Em janeiro de 2019 foi instaurada uma sindicância investigativa no Hospital Tereza Ramos, por solicitação da Superintendência dos Hospitais Públicos Estaduais para apurar inconsistências administrativas. Pelas denúncias que chegou até a superintendência, o hospital estaria realizando exames de alto custo através de requerimentos médicos de clínicas particulares, sem o devido faturamento.
Significa dizer que o hospital estaria fazendo exames particulares de graça. O resultado da sindicância foi apresentado em relatório assinado em 17 de agosto último que pode ser encontrado no Portal Externo SGPe, dando conta que restou constatadas as irregularidades.

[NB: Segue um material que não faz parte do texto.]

SRR9219827.asm1 (Gibbons-Lab/2021_microbiome_course_data): Murein Recycling
Organism: an organism or community that the file does not name
22 reactions and 9 genes.
The model file names no subsystems; reactions are grouped by the subsystem or pathway that their identifiers have in BiGG, VMH, KEGG or MetaCyc.

1. D-alanine-D-alanine dipeptidase, EC 3.4.13.22
   D-Alanyl-D-alanine + H2O → 2 D-Alanine  (cytosol)
   Genes: k141_33_122

2. L-alanyl-gamma-L-glutamate peptidase, EC 3.4.13.18
   L-alanine-L-glutamate + H2O → L-Alanine + L-Glutamate  (cytosol)

3. Murein D,D-endopeptidase (murein3px4p) (periplasm)
   H2O + Two disacharide linked murein units, tripeptide crosslinked tetrapeptide (A2pm->D-ala) (middle of chain) → Two linked disacharide tetrapeptide and tripeptide murein units (uncrosslinked, middle of chain)  (periplasm)

4. Murein lytic transglycosylase (murein4p3p) (periplasm)
   Two linked disacharide tetrapeptide and tripeptide murein units (uncrosslinked, middle of chain) → N-Acetyl-D-glucosamine(anhydrous)N-Acetylmuramyl-tripeptide + N-Acetyl-D-glucosamine(anhydrous)N-Acetylmuramyl-tetrapeptide  (periplasm)

5. N-Acetyl-D-glucosamine(anhydrous)N-Acetylmuramyl-tripeptide amidase (periplasm)
   N-Acetyl-D-glucosamine(anhydrous)N-Acetylmuramyl-tripeptide + H2O → L-alanine-D-glutamate-meso-2,6-diaminoheptanedioate + N-Acetyl-D-glucosamine(anhydrous)N-Acetylmuramic acid  (periplasm)

6. Tripeptide (LalaDgluMdap) transport via ABC system (periplasm)
   L-alanine-D-glutamate-meso-2,6-diaminoheptanedioate [periplasm] + ATP [cytosol] + H2O [cytosol] → L-alanine-D-glutamate-meso-2,6-diaminoheptanedioate [cytosol] + ADP [cytosol] + H+ [cytosol] + Phosphate [cytosol]
   Genes: k141_23_120 or (k141_23_120 and k141_23_122 and k141_33_240) or (k141_23_120 and k141_23_91 and k141_33_240) or (k141_23_120 and k141_29_13 and k141_33_240) or (k141_23_122 and k141_33_240 and k141_33_241) or (k141_29_13 and k141_33_240 and k141_33_241)

7. UDP-N-acetylmuramate:L-alanyl-gamma-D-glutamyl-meso-diaminopimelate ligase
   L-alanine-D-glutamate-meso-2,6-diaminoheptanedioate + ATP + UDP-N-acetylmuramate → ADP + H+ + Phosphate + UDP-N-acetylmuramoyl-L-alanyl-D-gamma-glutamyl-meso-2,6-diaminopimelate  (cytosol)
   Genes: k141_23_129

8. GlcNAc-anhMurNAc transport in via proton symport (periplasm)
   N-Acetyl-D-glucosamine(anhydrous)N-Acetylmuramic acid [periplasm] + H+ [periplasm] → N-Acetyl-D-glucosamine(anhydrous)N-Acetylmuramic acid [cytosol] + H+ [cytosol]

9. N-Acetyl-D-glucosamine(anhydrous)N-Acetylmuramyl beta -1,4-N-acetylglucosaminidase
   N-Acetyl-D-glucosamine(anhydrous)N-Acetylmuramic acid + H2O → N-Acetyl-D-glucosamine + 1,6-anhydrous-N-Acetylmuramate  (cytosol)
   Genes: k141_16_11

10. N-acetylglucosamine kinase, EC 2.7.1.59
   N-Acetyl-D-glucosamine + ATP → N-Acetyl-D-glucosamine 6-phosphate + ADP + H+  (cytosol)

11. 1,6-anhydrous-N-Acetylmuramate kinase
   1,6-anhydrous-N-Acetylmuramate + ATP + H2O → N-acetylmuramate 6-phosphate + ADP + H+  (cytosol)

12. GlcNAc-anhMurNAc tripeptide transport in via proton symport (periplasm)
   N-Acetyl-D-glucosamine(anhydrous)N-Acetylmuramyl-tripeptide [periplasm] + H+ [periplasm] → N-Acetyl-D-glucosamine(anhydrous)N-Acetylmuramyl-tripeptide [cytosol] + H+ [cytosol]

13. N-Acetyl-D-glucosamine(anhydrous)N-Acetylmuramyl-tripeptide beta -1,4-N-acetylglucosaminidase
   N-Acetyl-D-glucosamine(anhydrous)N-Acetylmuramyl-tripeptide + H2O → N-Acetyl-D-glucosamine + 1,6-anhydrous-N-Acetylmuramyl-tripeptide  (cytosol)
   Genes: k141_16_11

14. Anhydrous-N-Acetylmuramyl-tripeptide amidase
   1,6-anhydrous-N-Acetylmuramyl-tripeptide + H2O → L-alanine-D-glutamate-meso-2,6-diaminoheptanedioate + 1,6-anhydrous-N-Acetylmuramate  (cytosol)

15. N-Acetyl-D-glucosamine(anhydrous)N-Acetylmuramyl-tetrapeptide amidase (periplasm)
   N-Acetyl-D-glucosamine(anhydrous)N-Acetylmuramyl-tetrapeptide + H2O → L-alanine-D-glutamate-meso-2,6-diaminoheptanedioate-D-alanine + N-Acetyl-D-glucosamine(anhydrous)N-Acetylmuramic acid  (periplasm)

16. Tetrapeptide (LalaDgluMdapDala) transport via ABC system (periplasm)
   L-alanine-D-glutamate-meso-2,6-diaminoheptanedioate-D-alanine [periplasm] + ATP [cytosol] + H2O [cytosol] → L-alanine-D-glutamate-meso-2,6-diaminoheptanedioate-D-alanine [cytosol] + ADP [cytosol] + H+ [cytosol] + Phosphate [cytosol]
   Genes: k141_23_120 or (k141_23_120 and k141_23_122 and k141_33_240) or (k141_23_120 and k141_23_91 and k141_33_240) or (k141_23_120 and k141_29_13 and k141_33_240) or (k141_23_122 and k141_33_240 and k141_33_241) or (k141_29_13 and k141_33_240 and k141_33_241)

17. UDP-N-acetylmuramate:L-alanyl-gamma-D-glutamyl-meso-diaminopimelate-D-alanine ligase
   L-alanine-D-glutamate-meso-2,6-diaminoheptanedioate-D-alanine + ATP + UDP-N-acetylmuramate → ADP + H+ + Phosphate + UDP-N-acetylmuramoyl-L-alanyl-D-gamma-glutamyl-meso-2,6-diaminopimelate-D-alanine  (cytosol)
   Genes: k141_23_129

18. UDP-N-acetylmuramoyl-L-alanyl-D-gamma-glutamyl-meso-2,6-diaminopimelate-D-alanine L,D-carboxypeptidase
   H2O + UDP-N-acetylmuramoyl-L-alanyl-D-gamma-glutamyl-meso-2,6-diaminopimelate-D-alanine → D-Alanine + UDP-N-acetylmuramoyl-L-alanyl-D-gamma-glutamyl-meso-2,6-diaminopimelate  (cytosol)

19. GlcNAc-anhMurNAc tetrapeptide transport in via proton symport (periplasm)
   N-Acetyl-D-glucosamine(anhydrous)N-Acetylmuramyl-tetrapeptide [periplasm] + H+ [periplasm] → N-Acetyl-D-glucosamine(anhydrous)N-Acetylmuramyl-tetrapeptide [cytosol] + H+ [cytosol]

20. N-Acetyl-D-glucosamine(anhydrous)N-Acetylmuramyl-tetrapeptide beta -1,4-N-acetylglucosaminidase
   N-Acetyl-D-glucosamine(anhydrous)N-Acetylmuramyl-tetrapeptide + H2O → N-Acetyl-D-glucosamine + 1,6-anhydrous-N-Acetylmuramyl-tetrapeptide  (cytosol)
   Genes: k141_16_11

21. Anhydrous-N-Acetylmuramyl-tetrapeptide amidase
   1,6-anhydrous-N-Acetylmuramyl-tetrapeptide + H2O → L-alanine-D-glutamate-meso-2,6-diaminoheptanedioate-D-alanine + 1,6-anhydrous-N-Acetylmuramate  (cytosol)

22. Murein L,D-endopeptidase (murein5px3p) (periplasm)
   H2O + Two disacharide linked murein units, pentapeptide corsslinked tripeptide (A2pm->A2pm) (middle of chain) → Two linked disacharide pentapeptide and tripeptide murein units (uncrosslinked, middle of chain)  (periplasm)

A sindicância investigativa foi instaurada em 21 de fevereiro deste ano, por solicitação do secretário da Saúde, Helton Zeperino, após avaliação do consultor jurídico, Felipe Melo. As inconsistências foram levantadas pelo então diretor administrativo, Rogério Schutz que levou ao conhecimento da superintendência dos hospitais estaduais em 26/12/2018. Segundo consta “em outubro de 2017, o hospital passou a realizar exames de angiotomografia de caróticas, escore de cálcio e angiotomografia de aorta torácica a pedido de dois médicos cardiologistas servidores efetivos do Tereza Ramos e autorizados pela direção da unidade”.
Um terceiro médico responsável pelo acompanhamento e emissão de laudos dos referidos exames foi contratado nesta mesma data, de forma temporária, como clínico geral, mas suas atividades foram desviadas para o Centro de Diagnóstico por Imagem. Estes exames foram realizados até fevereiro de 2019 quando a atual gestão determinou sua interrupção.
“Na análise de todos os elementos colhidos pode-se concluir que a denúncia inicial quanto à inconsistência do fluxo de exames, não só era totalmente verdadeira, mas muito mais abrangente do que ele próprio (Schutz) tinha conhecimento, envolvendo grande quantidade de servidores, tanto efetivos com contratados e comissionados, em atos que lesionaram o erário”, diz o relatório da comissão de sindicância.
Foram gerados 224 prontuários de atendimento para realização de exames citados de alto custo, a maioria de uma única clínica particular que tem como associados dois médicos efetivos do Tereza Ramos. Nenhum destes exames foi faturado pois não passaram pela regulação do gestor municipal e não seguiram qualquer contrato.
A comissão de sindicância também constatou que o médico responsável pelos laudos não tinha nenhuma escala de horário de trabalho, a ponto de registrar em um único mês o registro de 87 horas supostamente cumpridas de quinta a domingo sem intervalos.
Por conta disso “recebeu consideráveis valores de adicional noturno”, embora os laudos realizados são em número incipiente quando confrontados com a carga horária registrada.